Aufstieg in den Schnee, zu einer ungewöhnlichen Skitour. Ärzte aus ganz Europa wollen lernen, wie man in Schnee und Eis überlebt und wie man Verletzten in der Kälte hilft.

Was sie noch nicht wissen: Schon bald wird aus der Übung Ernst. Noch ist alles ganz harmlos. Skifahren steht schließlich auch auf dem Programm. Bester Schnee in knapp 3000 Meter Höhe am Bernina-Pass in den Schweizer Alpen.

Doch dann ändert sich die Situation. Der Gestürzte hat sich den Fuß gebrochen. Glück im Unglück: Es sind ja Ärzte anwesend.
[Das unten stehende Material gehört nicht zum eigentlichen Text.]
Terpenoid backbone biosynthesis in Delftia acidovorans SPH 1
Subsystem of AGORA2 Delftia acidovorans SPH 1, a genome-scale metabolic model of Delftia acidovorans SPH 1, version 2.01. It holds 17 reactions and 12 genes.

- Glyceraldehyde 3-phosphate + proton + Pyruvate => Carbon dioxide + 1-deoxy-D-xylulose 5-phosphate in the cytosol. 1-deoxy-D-xylulose 5-phosphate synthase (EC 4.1.3.37), encoded by 398578.5.2267.peg.
- 1-deoxy-D-xylulose 5-phosphate + proton + Nicotinamide adenine dinucleotide phosphate - reduced <=> 2-C-methyl-D-erythritol 4-phosphate + Nicotinamide adenine dinucleotide phosphate in the cytosol. 1-deoxy-D-xylulose reductoisomerase, reversible (EC 1.1.1.267), encoded by g.1274.peg.4017.
- 2-C-methyl-D-erythritol 4-phosphate + CTP + proton => 4-(cytidine 5-diphospho)-2-C-methyl-D-erythritol + Diphosphate in the cytosol. 2-C-methyl-D-erythritol 4-phosphate cytidylyltransferase (EC 2.7.7.60), encoded by g.1274.peg.2113.
- 4-(cytidine 5-diphospho)-2-C-methyl-D-erythritol + ATP => 2-phospho-4-(cytidine 5-diphospho)-2-C-methyl-D-erythritol + ADP + proton in the cytosol. 4-(cytidine 5-diphospho)-2-C-methyl-D-erythritol kinase (EC 2.7.1.148), encoded by g.1274.peg.4580.
- 2-phospho-4-(cytidine 5-diphospho)-2-C-methyl-D-erythritol => 2-C-methyl-D-erythritol 2,4-cyclodiphosphate + CMP in the cytosol. 2-C-methyl-D-erythritol 2,4-cyclodiphosphate synthase (EC 4.6.1.12), encoded by g.1274.peg.2468 or g.1274.peg.3381.
- 2-C-methyl-D-erythritol 2,4-cyclodiphosphate + Nicotinamide adenine dinucleotide - reduced => 1-hydroxy-2-methyl-2-(E)-butenyl 4-diphosphate + Water + Nicotinamide adenine dinucleotide in the cytosol. 2C-methyl-D-erythritol 2,4 cyclodiphosphate dehydratase (EC 1.17.7.1), encoded by g.1274.peg.4270.
- 1-hydroxy-2-methyl-2-(E)-butenyl 4-diphosphate + proton + Nicotinamide adenine dinucleotide - reduced => Dimethylallyl diphosphate + Water + Nicotinamide adenine dinucleotide in the cytosol. 1-hydroxy-2-methyl-2-(E)-butenyl 4-diphosphate reductase (dmpp) (EC 1.17.1.2), encoded by g.1274.peg.1701.
- 1-hydroxy-2-methyl-2-(E)-butenyl 4-diphosphate + proton + Nicotinamide adenine dinucleotide phosphate - reduced <=> Dimethylallyl diphosphate + Water + Nicotinamide adenine dinucleotide phosphate in the cytosol. 4-hydroxy-3-methylbut-2-enyl diphosphate reductase (NADP), reversible (EC 1.17.1.2), encoded by g.1274.peg.1701.
- 1-hydroxy-2-methyl-2-(E)-butenyl 4-diphosphate + proton + Nicotinamide adenine dinucleotide - reduced => Water + Isopentenyl diphosphate + Nicotinamide adenine dinucleotide in the cytosol. 1-hydroxy-2-methyl-2-(E)-butenyl 4-diphosphate reductase (ipdp) (EC 1.17.1.2), encoded by g.1274.peg.1701.
- 2-trans,6-trans,10-trans-geranylgeranyl diphosphate(3-) + Isopentenyl diphosphate => all-trans-Pentaprenyl diphosphate + Diphosphate in the cytosol. geranylgeranyltranstransferase (EC 2.5.1.81), encoded by g.1274.peg.1397 or g.1274.peg.5294.
- Isopentenyl diphosphate + all-trans-Pentaprenyl diphosphate => all-trans-Hexaprenyl diphosphate + Diphosphate in the cytosol. trans-pentaprenyltranstransferase (EC 2.5.1.90), encoded by g.1274.peg.5294 or g.1274.peg.1397.
- all-trans-Hexaprenyl diphosphate + Isopentenyl diphosphate => all-trans-Heptaprenyl diphosphate + Diphosphate in the cytosol. trans-hexaprenyltranstransferase (EC 2.5.1.30), encoded by g.1274.peg.1397 or g.1274.peg.5294.
- all-trans-Heptaprenyl diphosphate + Isopentenyl diphosphate => all-trans-Octaprenyl diphosphate + Diphosphate in the cytosol. all-trans-Heptaprenyltransferase (EC 2.5.1.90), encoded by g.1274.peg.5294 or g.1274.peg.1397.
- 1-hydroxy-2-methyl-2-(E)-butenyl 4-diphosphate + proton + Nicotinamide adenine dinucleotide phosphate - reduced => Water + Isopentenyl diphosphate + Nicotinamide adenine dinucleotide phosphate in the cytosol. isopentenyl-diphosphateNAD(P)+ oxidoreductase (EC 1.17.1.2), encoded by g.1274.peg.1701.
- 2 2-trans,6-trans,10-trans-geranylgeranyl diphosphate(3-) <=> Prephytoene diphosphate + Diphosphate in the cytosol. geranylgeranyltransferase (EC 2.5.1.32), encoded by g.1274.peg.1573 or g.1274.peg.1546.
- Prephytoene diphosphate <=> Phytoene + Diphosphate in the cytosol. geranylgeranyltransferase (EC 2.5.1.32), encoded by g.1274.peg.1573 or g.1274.peg.1546.
- Prephytoene diphosphate <=> 15-cis-Phytoene + Diphosphate in the cytosol. geranylgeranyltransferase (EC 2.5.1.32), encoded by g.1274.peg.1546 or g.1274.peg.1573.

Genes: g.1274.peg.4580, g.1274.peg.1701, g.1274.peg.4017, 398578.5.2267.peg, g.1274.peg.1573, g.1274.peg.1546, g.1274.peg.1397, g.1274.peg.5294, g.1274.peg.4270, g.1274.peg.2468, g.1274.peg.3381, g.1274.peg.2113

Es geht zwar etwas durcheinander bei soviel geballter Kompetenz. Aber in wenigen Minuten ist das Bein geschient. Und – was das Wichtigste ist: Kurz darauf ist der Rettungshubschrauber da, der Verletzte kommt in Sicherheit.

Alle wissen, daß das auch schlimmer hätte ausgehen können. Bei schlechtem Wetter etwa. Dann hätte der Hubschrauber nicht landen, der Verletzte nicht geborgen werden können. Und was wäre dann?
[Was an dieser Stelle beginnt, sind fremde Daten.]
68. 3-hydroxyacyl-[acyl-carrier-protein] dehydratase (n-C14:1), EC 4.2.1.61
   (R)-3-hydroxy-cis-myristol-7-eoyl-[acyl-carrier protein] -> H2O + Trans-3-cis-7-myristoleoyl-[acyl-carrier protein]  (cytosol)
   Genes: fabA or fabZ
   MetaNetX MNXR94880

69. Enoyl-[acyl-carrier-protein] reductase (NADPH) (n-C14:1), EC 1.3.1.10
   H+ + NADPH + Trans-3-cis-7-myristoleoyl-[acyl-carrier protein] -> NADP+ + Cis-tetradec-7-enoyl-[acyl-carrier protein] (n-C14:1)  (cytosol)
   Genes: fabI
   MetaNetX MNXR97854

70. 3-oxoacyl-[acyl-carrier-protein] synthase (n-C16:1), EC 2.3.1.41
   H+ + Malonyl-[acyl-carrier protein] + Cis-tetradec-7-enoyl-[acyl-carrier protein] (n-C14:1) -> 3-oxo-cis-palm-9-eoyl-[acyl-carrier protein] + Acyl carrier protein + CO2  (cytosol)
   Genes: fabB
   MetaNetX MNXR94960

71. 3-oxoacyl-[acyl-carrier-protein] reductase (n-C16:1), EC 1.1.1.100
   3-oxo-cis-palm-9-eoyl-[acyl-carrier protein] + H+ + NADPH -> (R)-3-hydroxy-cis-palm-9-eoyl-[acyl-carrier protein] + NADP+  (cytosol)
   Genes: fabG
   MetaNetX MNXR94947

72. 3-hydroxyacyl-[acyl-carrier-protein] dehydratase (n-C16:1), EC 4.2.1.61
   (R)-3-hydroxy-cis-palm-9-eoyl-[acyl-carrier protein] -> H2O + Trans-3-cis-9-palmitoleoyl-[acyl-carrier protein]  (cytosol)
   Genes: fabA or fabZ
   MetaNetX MNXR94882

73. Enoyl-[acyl-carrier-protein] reductase (NADH) (n-C16:1), EC 1.3.1.9
   H+ + NADH + Trans-3-cis-9-palmitoleoyl-[acyl-carrier protein] -> Cis-hexadec-9-enoyl-[acyl-carrier protein] (n-C16:1) + NAD+  (cytosol)
   Genes: fabI
   MetaNetX MNXR97857

74. 3-oxoacyl-[acyl-carrier-protein] synthase (n-C18:1), EC 2.3.1.179
   H+ + Cis-hexadec-9-enoyl-[acyl-carrier protein] (n-C16:1) + Malonyl-[acyl-carrier protein] -> 3-oxo-cis-vacc-11-enoyl-[acyl-carrier protein] + Acyl carrier protein + CO2  (cytosol)
   Genes: fabF
   MetaNetX MNXR94962

75. 3-oxoacyl-[acyl-carrier-protein] reductase (n-C18:1), EC 1.1.1.100
   3-oxo-cis-vacc-11-enoyl-[acyl-carrier protein] + H+ + NADPH -> (R)-3-hydroxy-cis-vacc-11-enoyl-[acyl-carrier protein] + NADP+  (cytosol)
   Genes: fabG
   MetaNetX MNXR94949

76. 3-hydroxyacyl-[acyl-carrier-protein] dehydratase (n-C18:1), EC 4.2.1.61
   (R)-3-hydroxy-cis-vacc-11-enoyl-[acyl-carrier protein] -> H2O + Trans-3-cis-11-vacceoyl-[acyl-carrier protein]  (cytosol)
   Genes: fabA or fabZ
   MetaNetX MNXR94884

77. Enoyl-[acyl-carrier-protein] reductase (NADH) (n-C18:1), EC 1.3.1.9
   H+ + NADH + Trans-3-cis-11-vacceoyl-[acyl-carrier protein] -> NAD+ + Cis-octadec-11-enoyl-[acyl-carrier protein] (n-C18:1)  (cytosol)
   Genes: fabI
   MetaNetX MNXR97861

78. Enoyl-[acyl-carrier-protein] reductase (NADPH) (n-C18:1), EC 1.3.1.10
   H+ + NADPH + Trans-3-cis-11-vacceoyl-[acyl-carrier protein] -> NADP+ + Cis-octadec-11-enoyl-[acyl-carrier protein] (n-C18:1)  (cytosol)
   Genes: fabI
   MetaNetX MNXR97862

Die Ärzte gehen die Situation durch. Einer der Teilnehmer spielt einen Verletzten, der alleine schon seit Stunden im Schnee liegt. Er ist zwar nur leicht verletzt, aber stark unterkühlt. So sehr, daß er kaum ansprechbar ist.

Ein reiß- und wetterfester Plastiksack, der Biwak-Sack, kommt zum Einsatz. Und warmer, gezuckerter Tee. Mit dem Tee wird von innen, mit dem Sack von außen gewärmt. Den 400 Gramm leichten Biwak-Sack sollte jeder im abseitigen Gelände mit sich führen. Im Ernstfall bietet er im Freien die einzige Chance zu überleben. Ganz wichtig auch: der Unterkühlte darf auf keinen Fall abgerubbelt oder stark bewegt werden.
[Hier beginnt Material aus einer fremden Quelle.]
Gut microbiome atlas model msp_0259: Glycerophospholipid metabolism
Organism: Coprococcus comes (metagenomic species pangenome msp_0259)
9 reactions.
The model file names no subsystems; reactions are grouped by the subsystem or pathway that their identifiers have in BiGG, VMH, KEGG or MetaCyc.

- H2O + Glycerophosphocholine => Glycerol-3-phosphate + Choline in the cytosol. sn-Glycero-3-phosphocholine glycerophosphohydrolase (EC 3.1.4.2, 3.1.4.46), no gene assigned.
- FAD + Glycerol-3-phosphate <=> Glycerone-phosphate + FADH2 in the cytosol. sn-Glycerol-3-phosphate:(acceptor) 2-oxidoreductase (EC 1.1.99.5), no gene assigned.
- NADH + H+ + Glycerone-phosphate => NAD + Glycerol-3-phosphate in the cytosol. sn-Glycerol-3-phosphate:NAD+ 2-oxidoreductase (EC 1.1.1.8, 1.1.1.94, 1.1.1.261), no gene assigned.
- Glycerol-3-phosphate + CDP-diacylglycerol => CMP + Phosphatidylglycerophosphate in the cytosol. CDPdiacylglycerol:sn-glycerol-3-phosphate 3-phosphatidyltransferase (EC 2.7.8.5), no gene assigned.
- NADPH + H+ + Glycerone-phosphate => NADP + Glycerol-3-phosphate in the cytosol. sn-Glycerol-3-phosphate:NADP+ 2-oxidoreductase (EC 1.1.1.261, 1.1.1.94), no gene assigned.
- H2O + Glycerophosphoethanolamine => Glycerol-3-phosphate + Aminoethanol in the cytosol. sn-Glycero-3-phosphoethanolamine glycerophosphohydrolase (EC 3.1.4.2, 3.1.4.46), no gene assigned.
- CTP + 1,2-diacyl-sn-glycerol 3-phosphate <=> PPi + CDP-diacylglycerol in the cytosol. CTP:phosphatidate cytidyltransferase (EC 2.7.7.41), no gene assigned.
- H+ + ps_BS => CO2 + Phosphatidylethanolamine in the cytosol. Phsophatidyl-L-serine carboxy-lyase (EC 4.1.1.65), no gene assigned.
- 2 Phosphatidylglycerol <=> Glycerol + Cardiolipin in the cytosol. cardiolipin synthase (EC 2.7.8.-), no gene assigned.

Bastian Ringe: "Die Finger, die Füße, die Zehen sind als allererstes, was betroffen ist. Dann kommt die Nase, die Ohren. Aber der Körperkern hält sich relativ warm. In dem Moment, wo ich jetzt anfange den Menschen abzurubbeln oder in zu bewegen, das heißt ich transportiere dann das kalte Blut aus der Peripherie von den Füßen, von den Fingern heraus nach oben in das Zentrum des Körpers. Es vermischt sich. Und dann kommt es halt, was man bei Lawinenopfern als Bergungstod bezeichnet."

Der Unterkühlte sollte auch auf keinen Fall mit Schnee abgerieben werden. Dennoch wird jetzt mit Schnee gewärmt. Indirekt. Die Gruppe gräbt einfach ein Loch in die nächste Wächte. In einer knappen halbe Stunde baut sie eine recht komfortable Schnee-Höhle. Das zeigt: Ohne Schaufel ist man im Hochgebirge aufgeschmissen. Im Schnee ist Luft eingeschlossen. Dadurch isoliert der Schnee gut vor der kalten Außenluft. Und er hält den Wind ab. In der Höhle ist es erstaunlich warm. So kann man – eingepackt in den Biwak-Sack – problemlos eine Nacht verbringen.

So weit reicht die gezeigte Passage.